Doors of Freedom

By , Ballwin, MO
Coming home from third grade was always full of exciting thoughts of what I would do when I got home. Whether it would be watching TV, or going to the playground to play with the other kids, my mind was racing. We had a park within walking distance that had a field you could get lost in. It was so massive; it felt like even if you ran forever you would never reach the end. We would start with baseball, eventually switch to football, and end with soccer. All of us grew up in that field. As the bus would come to my stop, I would begin to get up, waiting for that door of freedom to unlock.

I forgot to tell you that I have a brother Andrew, an older brother. Since he is my older brother, he is bigger than me, or at least he was then. He’s one of those brothers who picks on you, and who loves to start trouble and drag you into it somehow. However, he can also be the role-model type brother when he wants to be. I step out of the door of freedom only to step into my brother’s instruction. He was apparently waiting there for me for quite sometime.
“It’s about time,” he said.
“Hey Andrew,” I mumbled.
“How was school?”
“Alright, why do you care?”
“You are my baby brother. I gotta take care of you or mom would kill me” he said in a fake enthusiasm. “Let’s go to the store.”

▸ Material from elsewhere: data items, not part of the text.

Reactions recorded in ECMDB (Escherichia coli K-12 MG1655)

2 PGP(10:0/19:iso) + Water => 2 PG(10:0/19:iso) + Phosphate (PW_R005718)
2 PGP(14:0(3-OH)/10:0(3-OH)) + Water => 2 PG(14:0(3-OH)/10:0(3-OH)) + Phosphate (PW_R005719)
2 PGP(14:0(3-OH)/10:0) + Water => 2 PG(14:0(3-OH)/10:0) + Phosphate (PW_R005720)
2 PGP(14:0(3-OH)/14:0(3-OH)) + Water => 2 PG(14:0(3-OH)/14:0(3-OH)) + Phosphate (PW_R005721)
2 PGP(14:0/10:0(3-OH)) + Water => 2 PG(14:0/10:0(3-OH)) + Phosphate (PW_R005722)
2 PGP(14:0/14:0(3-OH)) + Water => 2 PG(14:0/14:0(3-OH)) + Phosphate (PW_R005723)
2 PGP(14:0(3-OH)/15:0) + Water => 2 PG(14:0(3-OH)/15:0) + Phosphate (PW_R005724)
2 PGP(14:0/15:0cyclo) + Water => 2 PG(14:0/15:0cyclo) + Phosphate (PW_R005725)
2 PGP(14:0(3-OH)/15:0cyclo) + Water => 2 Phosphate + PG(14:0(3-OH)/15:0cyclo) (PW_R005726)
Water + Pyruvic acid + Ubiquinone-8 => Acetic acid + Carbon dioxide + Ubiquinol-8 (PMID 21988831)
2 PGP(15:0cyclo/14:0) + Water => 2 PG(15:0cyclo/14:0) + Phosphate (PW_R005727)
2 PGP(14:0(3-OH)/15:0cyclo) + Water => 2 PG(14:0(3-OH)/15:0cyclo) + Phosphate (PW_R005728)
2 PGP(18:1(9Z)/14:0(3-OH)) + Water => 2 PG(18:1(9Z)/14:0(3-OH)) + Phosphate (PW_R005729)
2 PGP(18:1(9Z)/14:0) + Water => 2 PG(18:1(9Z)/14:0) + Phosphate (PW_R005730)
2 PGP(14:0/18:1(9Z)) + Water => 2 PG(14:0/18:1(9Z)) + Phosphate (PW_R005731)
2 PGP(14:0(3-OH)/18:1(9Z)) + Water => 2 PG(14:0(3-OH)/18:1(9Z)) + Phosphate (PW_R005732)
2 PGP(14:0(3-OH)/19:iso) + Water => 2 PG(14:0(3-OH)/19:iso) + Phosphate (PW_R005733)
2 PGP(14:0/16:1(9Z)) + Water => 2 PG(14:0/16:1(9Z)) + Phosphate (PW_R005734)
2 PGP(14:0/18:1(11Z)) + Water => 2 PG(14:0/18:1(11Z)) + Phosphate (PW_R005735)
2 PGP(14:0/19:iso) + Water => 2 PG(14:0/19:iso) + Phosphate (PW_R005736)
Adenosine triphosphate + L-Serine + tRNA(SeCys) => Adenosine monophosphate + Pyrophosphate (PMID 21988831)
2 PGP(15:0/19:iso) + Water => 2 PG(15:0/19:iso) + Phosphate (PW_R005737)
2 PGP(15:0cyclo/19:iso) + Water => 2 PG(15:0cyclo/19:iso) + Phosphate (PW_R005738)
2 PGP(16:0/19:0cycw8c) + Water => 2 PG(16:0/19:0cycw8c) + Phosphate (PW_R005739)
2 PGP(16:0/19:iso) + Water => 2 PG(16:0/19:iso) + Phosphate (PW_R005740)
2 PGP(16:1(9Z)/12:0(3-OH)) + Water => 2 PG(16:1(9Z)/12:0(3-OH)) + Phosphate (PW_R005741)
2 PGP(16:1(9Z)/14:0) + Water => 2 PG(16:1(9Z)/14:0) + Phosphate (PW_R005742)
2 PGP(16:1(9Z)/17:0) + Water => 2 PG(16:1(9Z)/17:0) + Phosphate (PW_R005743)
2 PGP(16:1(9Z)/19:0) + Water => 2 PG(16:1(9Z)/19:0) + Phosphate (PW_R005744)
2 PGP(16:1(9Z)/19:iso) + Water => 2 PG(16:1(9Z)/19:iso) + Phosphate (PW_R005745)
2 PGP(17:0/16:1(9Z)) + Water => 2 PG(17:0/16:1(9Z)) + Phosphate (PW_R005746)
Adenosine triphosphate + L-Serine + tRNA(Ser) <=> Adenosine monophosphate + Pyrophosphate + L-Seryl-tRNA(Ser) (R03662; PMID 21988831)
2 PGP(17:0/17:0) + Water => 2 PG(17:0/17:0) + Phosphate (PW_R005747)
2 PGP(17:0/18:1(11Z)) + Water => 2 PG(17:0/18:1(11Z)) + Phosphate (PW_R005748)
PS(16:0/17:0cycw7c) + Hydrogen ion => PE(15:0/17:0cycw7c) + Carbon dioxide (PW_R005806)
PS(16:0/19:0cycw8c) + Hydrogen ion => PE(16:0/19:0cycw8c) + Carbon dioxide (PW_R005808)
PS(19:iso/19:0cycv8c) + Hydrogen ion => PE(19:iso/19:0cycv8c) + Carbon dioxide (PW_R005809)
2 PGP(17:0/19:0) + Water => 2 PG(17:0/19:0) + Phosphate (PW_R005749)
2 PGP(17:0cycw7c/14:0(3-OH)) + Water => 2 PG(17:0cycw7c/14:0(3-OH)) + Phosphate (PW_R005750)
2 PGP(18:1(11Z)/17:0) + Water => 2 PG(18:1(11Z)/17:0) + Phosphate (PW_R005751)
2 PGP(18:1(9Z)/19:iso) + Water => 2 PG(18:1(9Z)/19:iso) + Phosphate (PW_R005752)
L-Glutamate + 2-Oxo-3-hydroxy-4-phosphobutanoic acid <=> alpha-Ketoglutarate + O-Phospho-4-hydroxy-L-threonine (R05085; PMID 21988831)
2 PGP(19:0/19:0) + Water => 2 PG(19:0/19:0) + Phosphate (PW_R005753)
2 PGP(19:0cycv8c/14:0(3-OH)) + Water => 2 PG(19:0cycv8c/14:0(3-OH)) + Phosphate (PW_R005754)
2 PGP(19:0cycv8c/19:iso) + Water => 2 PG(19:0cycv8c/19:iso) + Phosphate (PW_R005755)
2 PGP(19:iso/15:0) + Water => 2 PG(19:iso/15:0) + Phosphate (PW_R005756)
2 PGP(19:iso/15:0cyclo) + Water => 2 PG(19:iso/15:0cyclo) + Phosphate (PW_R005757)
2 PGP(19:iso/16:1(9Z)) + Water => 2 PG(19:iso/16:1(9Z)) + Phosphate (PW_R005758)
2 PGP(19:iso/18:1(9Z)) + Water => 2 PG(19:iso/18:1(9Z)) + Phosphate (PW_R005759)
2 PGP(10:0(3-OH)/18:1(9Z)) + Water => 2 PG(10:0(3-OH)/18:1(9Z)) + Phosphate (PW_R005760)
2 PGP(12:0(3-OH)/12:0(3-OH)) + Water => 2 PG(12:0(3-OH)/12:0(3-OH)) + Phosphate (PW_R005761)
2 PGP(12:0(3-OH)/12:0) + Water => 2 PG(12:0(3-OH)/12:0) + Phosphate (PW_R005762)
Phosphohydroxypyruvic acid + L-Glutamate => alpha-Ketoglutarate + Phosphoserine (R04173; PMID 21988831)
2 PGP(12:0/12:0(3-OH)) + Water => 2 PG(12:0/12:0(3-OH)) + Phosphate (PW_R005763)
2 PGP(12:0(3-OH)/16:0) + Water => 2 PG(12:0(3-OH)/16:0) + Phosphate (PW_R005764)
2 PGP(16:0/12:0(3-OH)) + Water => 2 PG(16:0/12:0(3-OH)) + Phosphate (PW_R005765)
2 PGP(12:0(3-OH)/16:1(9Z)) + Water => 2 PG(12:0(3-OH)/16:1(9Z)) + Phosphate (PW_R005766)
2 PGP(16:1(9Z)/12:0) + Water => 2 PG(16:1(9Z)/12:0) + Phosphate (PW_R005767)
2 PGP(14:0/17:0) + Water => 2 PG(14:0/17:0) + Phosphate (PW_R005768)
2 PGP(17:0/14:0) + Water => 2 PG(17:0/14:0) + Phosphate (PW_R005769)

I didn’t have much choice. My mom would kill him if he didn’t take care of me so I spent a lot of time with him and his friends. I guess the only way he could watch me and hang out with his friends was to drag me along. The thought of my friends seeing me with the older kids didn’t trouble me to much because I knew they were jealous. I have to admit, it was cool to hang out with the middle school kids.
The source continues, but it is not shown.